I team e i piloti del WRC 2017

Un occhio alla line-up del Mondiale al via settimana prossima. Gli italiani, purtroppo, latitano
La Citroën C3 WRC durante un test nel 2016
La Citroën C3 WRC durante un test nel 2016 © Citroën Racing
di Red Bull Team

Annata di grandi cambiamenti, quella che sta per iniziare nel WRC, col primo appuntamento fissato a Monte Carlo dal 20 al 22 gennaio. Annata segnata prima di tutto dall’abbandono del team che ha dominato gli ultimi 4 anni, Volkswagen; e poi da importanti rivoluzioni nel regolamento e quindi nel design delle auto, che passano da 315 a 380 cv di potenza, adottando al tempo stesso soluzioni aerodinamiche più aggressive e riducendo il loro peso complessivo: col risultato di diventare molto più veloci, per garantire ai tifosi una dose di adrenalina ancora più massiccia.

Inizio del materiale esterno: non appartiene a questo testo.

Organism: Bos taurus
Category: Metabolite Pathway / Metabolic
Propagated by homology from SMP0022072

## Summary
A triglyceride (TG, triacylglycerol, TAG, or triacylglyceride) is an ester derived from glycerol and three fatty acids. Triglycerides are the main constituents of body fat in humans and other animals, as well as vegetable fat. They are also present in the blood to enable the bidirectional transference of adipose fat and blood glucose from the liver, and are a major component of human skin oils. (Wikipedia) De novo biosynthesis of triglycerides is also known as the phosphatidic acid pathway, and it is mainly associated with the liver and adipose tissue. All membrane-localized enzymes are coloured dark green in the image. First, dihydroxyacetone phosphate (or glycerone phosphate) from glycolysis is used by the cytosolic enzyme glycerol-3-phosphate dehydrogenase [NAD(+)] to synthesize sn-glycerol 3-phosphate. Second, the mitochondrial outer membrane enzyme glycerol-3-phosphate acyltransferase esterifies an acyl-group to the sn-1 position of sn-glycerol 3-phosphate to form 1-acyl-sn-glycerol 3-phosphate (lysophosphatidic acid or LPA). The next three steps are localized to the endoplasmic reticulum membrane. The enzyme 1-acyl-sn-glycerol-3-phosphate acyltransferase converts LPA into phosphatidic acid (1,2-diacyl-sn-glycerol 3-phosphate) by esterifying an acyl-group to the sn-2 position of the glycerol backbone. Next, magnesium-dependent phosphatidate phosphatase catalyzes the conversion of phosphatidic acid into diacylglycerol. Last, the enzyme diacylglycerol O-acyltransferase synthesizes triacylglycerol from diacylglycerol and a fatty acyl-CoA.

## Proteins
Glycerol-3-phosphate dehydrogenase [NAD(+)], cytoplasmic (GPD1, Q5EA88)

## Metabolites
cis-Vaccenoyl-CoA; Coenzyme A; DG(18:1(11Z)/20:4(8Z,11Z,14Z,17Z)/0:0); Dihydroxyacetone phosphate; Eicosatetraenoyl-CoA; Glycerol 3-phosphate; Hydrogen Ion; LysoPA(18:1(11Z)/0:0); NAD; NADH; PA(18:1(11Z)/20:4(8Z,11Z,14Z,17Z)); Phosphate; TG(18:1(11Z)/20:4(8Z,11Z,14Z,17Z)/18:3(6Z,9Z,12Z)); Water; γ-Linolenoyl-CoA

## Reactions among these elements
1. Dihydroxyacetone phosphate + NADH => Glycerol 3-phosphate + NAD; catalyst: Glycerol-3-phosphate dehydrogenase [NAD(+)], cytoplasmic (GPD1)
2. cis-Vaccenoyl-CoA + Glycerol 3-phosphate => Coenzyme A + LysoPA(18:1(11Z)/0:0); catalyst: Glycerol-3-phosphate acyltransferase (GNPAT), glycerol-3-phosphate acyltransferase
3. LysoPA(18:1(11Z)/0:0) + Eicosatetraenoyl-CoA => Coenzyme A + PA(18:1(11Z)/20:4(8Z,11Z,14Z,17Z)); catalyst: 1-Acyl-sn-glycerol-3-phosphate acyltransferase (AGPAT1)
4. PA(18:1(11Z)/20:4(8Z,11Z,14Z,17Z)) + Water => DG(18:1(11Z)/20:4(8Z,11Z,14Z,17Z)/0:0) + Phosphate; catalyst: Phosphatidate phosphatase
5. DG(18:1(11Z)/20:4(8Z,11Z,14Z,17Z)/0:0) + γ-Linolenoyl-CoA => TG(18:1(11Z)/20:4(8Z,11Z,14Z,17Z)/18:3(6Z,9Z,12Z)) + Coenzyme A; catalyst: Diacylglycerol O-acyltransferase

## References
PMID 16305752, PMID 16276094, PMID 11860120, PMID 19393038, PMID 11827942, PMID 12077321

Pathway: De Novo Triacylglycerol Biosynthesis TG(18:1(11Z)/20:4(8Z,11Z,14Z,17Z)/18:3(6Z,9Z,12Z)) (SMP0154933, PW156602)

E tra le novità, anche il fatto che tutti gli appassionati potranno seguire il Mondiale Rally sintonizzandosi sulle frequenze di Red Bull Tv, che poi vuol dire seguire questo link.

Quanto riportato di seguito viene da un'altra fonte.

AGORA2 Bacteroides nov ERR1022456: genome-scale metabolic model of Bacteroides nov ERR1022456 (version 2.01)
AGORA2 reconstructs the metabolism of human-associated microbes: drafts from KBase/ModelSEED refined with the DEMETER pipeline (Heinken et al. 2023, PMID 36658342).

The model has 1208 reactions, 1135 metabolites and 670 genes. Metabolites by compartment: cytosol 907, extracellular space 114, periplasm 114.

Subsystems (reactions, genes):
- Transport, periplasmatic: 226, 0
- Glycerophospholipid metabolism: 124, 19
- Exchange/demand reaction: 122, 102
- Fatty acid synthesis: 102, 13
- Nucleotide interconversion: 47, 28
- Cell wall biosynthesis: 31, 20
- Lipopolysaccharide biosynthesis: 30, 14
- Folate metabolism: 25, 22
- Valine, leucine, and isoleucine metabolism: 22, 11
- Vitamin B12 metabolism: 22, 12
- Glycolysis/gluconeogenesis: 22, 29
- Pentose phosphate pathway: 21, 28
- Peptide metabolism: 18, 5
- Starch and sucrose metabolism: 17, 36
- Citric acid cycle: 16, 14
- Glycine, serine, alanine, and threonine metabolism: 16, 21
- Arginine and proline metabolism: 15, 16
- Aminosugar metabolism: 15, 37
- Methionine and cysteine metabolism: 15, 16
- NAD metabolism: 15, 13
- Vitamin B6 metabolism: 13, 8
- Ubiquinone and other terpenoid-quinone biosynthesis: 13, 0
- Histidine metabolism: 13, 12
- Terpenoid backbone biosynthesis: 13, 8
- Fructose and mannose metabolism: 13, 21
- Pentose and glucuronate interconversions: 12, 11
- Pyruvate metabolism: 12, 11
- Purine synthesis: 12, 13
- Vitamin B2 metabolism: 12, 12
- Pyrimidine synthesis: 12, 19
- Reactions with no subsystem: 12, 3
- CoA synthesis: 11, 10
- Phenylalanine metabolism: 11, 11
- Tryptophan metabolism: 9, 8
- Pyrimidine catabolism: 9, 7
- Purine catabolism: 8, 7
- Thiamine metabolism: 8, 8
- Alanine and aspartate metabolism: 8, 11
- Glutamate metabolism: 7, 11
- Propanoate metabolism: 6, 12
- Lysine metabolism: 5, 5
- Plant polysaccharide degradation: 5, 9
- Inositol phosphate metabolism: 5, 4
- Biotin metabolism: 4, 6
- Cholesterol metabolism: 4, 3
- Galactose metabolism: 4, 26
- Unassigned: 4, 6
- Fatty acid oxidation: 3, 5
- Urea cycle: 3, 2
- Nucleotide salvage pathway: 3, 2
- Transport, extracellular: 3, 0
- Tyrosine metabolism: 3, 7
- Glutathione metabolism: 2, 5
- Butanoate metabolism: 2, 2
- Nucleotide sugar metabolism: 2, 2
- Glyoxylate and dicarboxylate metabolism: 2, 3
- Oxidative phosphorylation: 2, 0
- Others: 2, 2
- Sulfur metabolism: 2, 3
- ROS detoxification: 2, 3
- Aminobenzoate degradation: 1, 3
- Phosphonate and phosphinate metabolism: 1, 1
- Beta-alanine metabolism: 1, 1
- Benzoate degradation: 1, 1
- tRNA Charging: 1, 1
- Tetrahydrobiopterin metabolism: 1, 2
- Miscellaneous: 1, 1
- Drug metabolism: 1, 0
- Biosynthesis of siderophore group nonribosomal peptides: 1, 1
- Squalene and cholesterol synthesis: 1, 2
- Aminophosphonate metabolism: 1, 1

Noi siamo molto eccitati, e sappiamo che lo siete anche voi. Per aiutarvi ad arrivare preparati all’appuntamento col primo rally 2017, abbiamo pensato innanzi tutto di presentarvi per bene la line-up dei protagonisti del Mondiale: i 4 team ufficiali ed i rispettivi piloti, con speciali immagini che permettono di confrontare la macchine dell’anno scorso con quell di quest’anno - basta cliccare sull’immagine per farla ruotare e scoprire i nuovi modelli.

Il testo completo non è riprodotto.